After the raid, Trump told Cohen to “stay strong,” according to prosecutors. He also initially paid for Cohen’s lawyer.
But as the investigation continued, Trump began to distance himself from Cohen. On “Fox & Friends,” which he went on often during his presidency, Trump said Cohen handled just a “tiny, tiny little fraction” of his legal work and claimed he was “not involved.” After Trump put any possibility of a pardon on the back burner — and stopped paying for Cohen’s legal representation — Cohen sought new counsel.
Soon after, Cohen pleaded guilty to federal campaign finance and other charges and was sentenced to three years in prison for his role in the deal, though he earned early release due to the COVID-19 pandemic.
“Time and time again, I felt it was my duty to cover up his dirty deeds,” Cohen said of Trump at his 2018 sentencing hearing.
And then, he started cooperating. Fast forward six years, and Cohen is one of Trump’s most vocal critics — and at the center of several of his legal woes.
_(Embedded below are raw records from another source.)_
EMBL GEMs Anaerococcus mediterraneensis Marseille P2765: Vitamins and Cofactor Biosynthesis
Organism: Anaerococcus mediterraneensis Marseille P2765
3 reactions and 2 genes.
The model file names no subsystems; reactions are grouped by the subsystem or pathway that their identifiers have in BiGG, VMH, KEGG or MetaCyc.

1. 2C-methyl-D-erythritol 2,4 cyclodiphosphate dehydratase (MECDPDH4)
   2-C-methyl-D-erythritol 2,4-cyclodiphosphate + H+ + Ferredoxin (reduced form 4:2) → 1-hydroxy-2-methyl-2-(E)-butenyl 4-diphosphate + H2O + Ferredoxin (oxidized form 4:2)  (cytosol)
   Genes: WP_072537783.1

2. 5,10-methylenetetrahydrofolate reductase (FADH2) (MTHFR), EC 1.7.99.5
   Flavin adenine dinucleotide reduced + H+ + 5,10-Methylenetetrahydrofolate → 5-Methyltetrahydrofolate + Flavin adenine dinucleotide oxidized  (cytosol)

3. Phosphopantothenate-cysteine ligase (PPNCL), EC 6.3.2.5
   D-4'-Phosphopantothenate + CTP + L-Cysteine → N-((R)-4-Phosphopantothenoyl)-L-cysteine + CDP + H+ + Phosphate  (cytosol)
   Genes: WP_072537378.1
Organism: Asparagus officinalis
Source: MapMan bin assignment (PLAZA 5.0)

Genes assigned to this bin (1):
- evm.TU.AsparagusV1_03.2904.V1.1

MapMan bin: Multi-process regulation > calcium-dependent signalling > SnRK2-interacting calcium sensor activities > SCSsister-clade calcium sensor
Identifier: 27.7.3.2
Parent terms: is a Multi-process regulation > calcium-dependent signalling > SnRK2-interacting calcium sensor activities
Xylan Metabolism in Cecembia lonarensis LW9
Subsystem of EMBL GEMs Cecembia lonarensis LW9, a genome-scale metabolic model of Cecembia lonarensis LW9. It holds 4 reactions and 2 genes.
The model file names no subsystems; reactions are grouped by the subsystem or pathway that their identifiers have in BiGG, VMH, KEGG or MetaCyc.

reaction | equation | compartment | EC | gene rule | PMID
GLCURS1: Alpha-glucuronidase, de-branching xylan | H2O + Xylan (4 backbone units, 1 glcur side chain) ⇌ D-Glucuronate + Xylotetraose | cytosol | - | WP_040401197.1 | -
XYLOS1: Exo-xylosidase | 3 H2O + Xylotetraose ⇌ 4 D-Xylose | cytosol | - | - | -
XYL2e: Xylanase (endo-acting) (extracellular) | H2O + Xylan (12 backbone units, 3 glcur side chain) → Xylan (4 backbone units, 1 glcur side chain) + Xylan (8 backbone units, 2 glcur side chain) | extracellular space | - | WP_009186781.1 | -
XYLe: Xylanase (endo-acting) (extracellular) | H2O + Xylan (8 backbone units, 2 glcur side chain) → 2 Xylan (4 backbone units, 1 glcur side chain) | extracellular space | - | WP_009186781.1 | -

Genes: WP_040401197.1, WP_009186781.1
MapMan bin: Lipid metabolism > lipid trafficking
Species: Arabidopsis thaliana
Database: MapMan bin assignment (PLAZA 5.0)
Identifier: 5.8
Parent terms: is a Lipid metabolism
Child terms with annotated genes: Lipid metabolism > lipid trafficking > endoplasmic reticulum-plasma membrane lipid transfer (5); Lipid metabolism > lipid trafficking > endoplasmic reticulum-plastid lipid transfer (25); Lipid metabolism > lipid trafficking > fatty acid export protein (FAX) (4); Lipid metabolism > lipid trafficking > peroxisomal fatty acid transporter (PXA1) (1); Lipid metabolism > lipid trafficking > fatty acid transporter (ABCA) (3)

Lipid metabolism > lipid trafficking > endoplasmic reticulum-plasma membrane lipid transfer (5):
SYTA, ORP3B, SYTB, UNE18, ORP3C

Lipid metabolism > lipid trafficking > endoplasmic reticulum-plastid lipid transfer (25):
AT1G26130 ABCI15 AT3G27870 ALIS1 AT1G54320 AT1G68710 ABCI14 AT2G04940 AT1G72700 ABCI13 AT3G13900 AT1G17500 AT1G27695 ALA3 LACS9 PDE320 AT1G54280 LACS8 ACA.l ALA2 AT1G16360 AT3G25610 ALA1 AT5G46150 ALIS5

Lipid metabolism > lipid trafficking > fatty acid export protein (FAX) (4):
AT3G20510, AT2G38550, AT3G57280, AT1G50740

Lipid metabolism > lipid trafficking > peroxisomal fatty acid transporter (PXA1) (1):
ABCD1

Lipid metabolism > lipid trafficking > fatty acid transporter (ABCA) (3):
ABCA2, ABCA9, ABCA11
Response to iron deficiency

Organism: Brassica oleracea
Source: Plant Reactome R-BOL-9025714

Inferred computationally, by protein orthology, from the curated rice pathway; names of forms and residue numbers follow that pathway's proteins.

Part of: Inorganic nutrients metabolism
Child pathways:
- Mugineic acid biosynthesis (followed by: Iron uptake and transport in root vascular system)
- Iron uptake and transport in root vascular system

Members (sub-pathways included) (17): Bo1g103830, LOC106294597, LOC106302061, LOC106302258, LOC106307327, LOC106310609, LOC106310962, LOC106315343, LOC106316021, LOC106318288, LOC106319276, LOC106325609, LOC106327744, LOC106329295, LOC106329314, LOC106335490, LOC106342828
Organism: Physcomitrella patens

Inferred computationally, by protein orthology, from the curated rice pathway; names of forms and residue numbers follow that pathway's proteins.

Steps in order:

(1) 8-amino-7-oxononanoate synthase
Equation: pimeloyl-CoA + L-Ala → 7-keto-8-aminopelargonate + CO2 + CoA-SH
Takes place in: cytosol
Enzyme or catalyst: 8-amino-7-oxononanoate synthase, 8-amino-7-oxononanoate synthase activity (EC 2.3.1.47)
Where:
  L-Ala = L-alanine zwitterion
  7-keto-8-aminopelargonate = 8-amino-7-oxononanoic acid
  CoA-SH = coenzyme A(4-)
  8-amino-7-oxononanoate synthase = any of LOC112284621, LOC112281415
Leads to: step 2

(2) adenosylmethionine--8-amino-7-oxononanoate aminotransferase
Equation: 7-keto-8-aminopelargonate + AdoMet → S-adenosyl-4-methylthio-2-oxobutanoate + 7,8-diaminopelargonate
Takes place in: cytosol
Enzyme or catalyst: adenosylmethionine--8-amino-7-oxononanoate transaminase, S-adenosyl-L-methionine:8-amino-7-oxononanoate transaminase activity (EC 2.6.1.62)
Where:
  AdoMet = S-adenosyl-L-methionine zwitterion
  S-adenosyl-4-methylthio-2-oxobutanoate = S-adenosyl-4-methylthio-2-oxobutanoic acid
  7,8-diaminopelargonate = 7,8-diaminononanoic acid
  adenosylmethionine--8-amino-7-oxononanoate transaminase = any of Homologues of aminotransferase (LOC_OS08G10510.1), LOC112291221, LOC112294585
  Homologues of aminotransferase (LOC_OS08G10510.1) = any of LOC112285886, LOC112284110

(3) biotin synthase
Equation: a sulfurated sulfur donor + a sulfur donor + dethiobiotin → an unsulfurated sulfur acceptor + 9-mercaptodethiobiotin
Takes place in: cytosol
Enzyme or catalyst: Homologues of biotin synthase (LOC_OS08G42730.1), biotin synthase activity (EC 2.8.1.6)
Where:
  Homologues of biotin synthase (LOC_OS08G42730.1) = any of LOC112291397, LOC112288913
Leads to: step 4

(4) biotin synthase
Equation: 9-mercaptodethiobiotin → Btn
Takes place in: cytosol
Enzyme or catalyst: Homologues of biotin synthase (LOC_OS08G42730.1), biotin synthase activity (EC 2.8.1.6)
Where:
  Btn = biotin

Participating genes (8): LOC112281415, LOC112284110, LOC112284621, LOC112285886, LOC112288913, LOC112291221, LOC112291397, LOC112294585

Name of the pathway: Biotin biosynthesis II
Plant Reactome R-PPA-1119610; GO: biotin biosynthetic process (GO:0009102)

Part of: Cofactor biosyntheses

During Trump’s civil fraud trial, Cohen testified that he “reverse-engineered” Trump’s net worth to reach a number the former president liked. His past disclosures about Trump’s net worth helped spur New York Attorney Letitia James’s (D) investigation into Trump’s namesake business.
But on cross-examination, Cohen’s past contradictions began to weave a tangled web around him, causing him to backtrack on earlier testimony. The exchange has served as lasting fodder for Trump and his lawyers, who have sought to portray Cohen as a criminal and “proven liar.”
A New York judge ultimately determined that Cohen’s testimony was credible and that Trump and top executives at his company conspired to alter the former president’s net worth for tax and insurance benefits. He ordered them to pay $464 million, plus interest, and barred them from serving in top leadership positions in New York companies for varying years.
When Cohen testifies in Trump’s criminal trial, his credibility will certainly be called into question again.
The former president’s lawyers in February moved to block Cohen’s testimony in the imminent trial, casting the ex-fixer as a “liar” and citing his fraud trial testimony.
“Michael Cohen is a liar,” Trump’s lawyers wrote.
“He recently committed perjury, on the stand and under oath, at a civil trial involving President Trump,” the lawyers said. “If his public statements are any indication, he plans to do so again at this criminal trial. The Court should preclude Cohen’s testimony in order to protect the integrity of this Court and the process of justice.”
Cohen responded to the motion on X, formerly known as Twitter, writing about one of Trump’s lawyers: “F-U Todd Blanche.”
Judge Juan Merchan, who is overseeing the hush money trial, ruled last month that Cohen could testify, alongside the individuals he paid to keep quiet on his former boss’s behalf. But Cohen has said that Trump’s biggest concern should not lie with him.
“He shouldn’t be worried about me,” Cohen said in a recent interview with MSNBC. “He should be worried about the Manhattan district attorney, the district attorney of New York prosecutors — he should be worried about the documentary evidence, he should be worried about all of the witnesses that are going to be coming into that trial simply because, as others have also appropriately put it, this is a simple case.”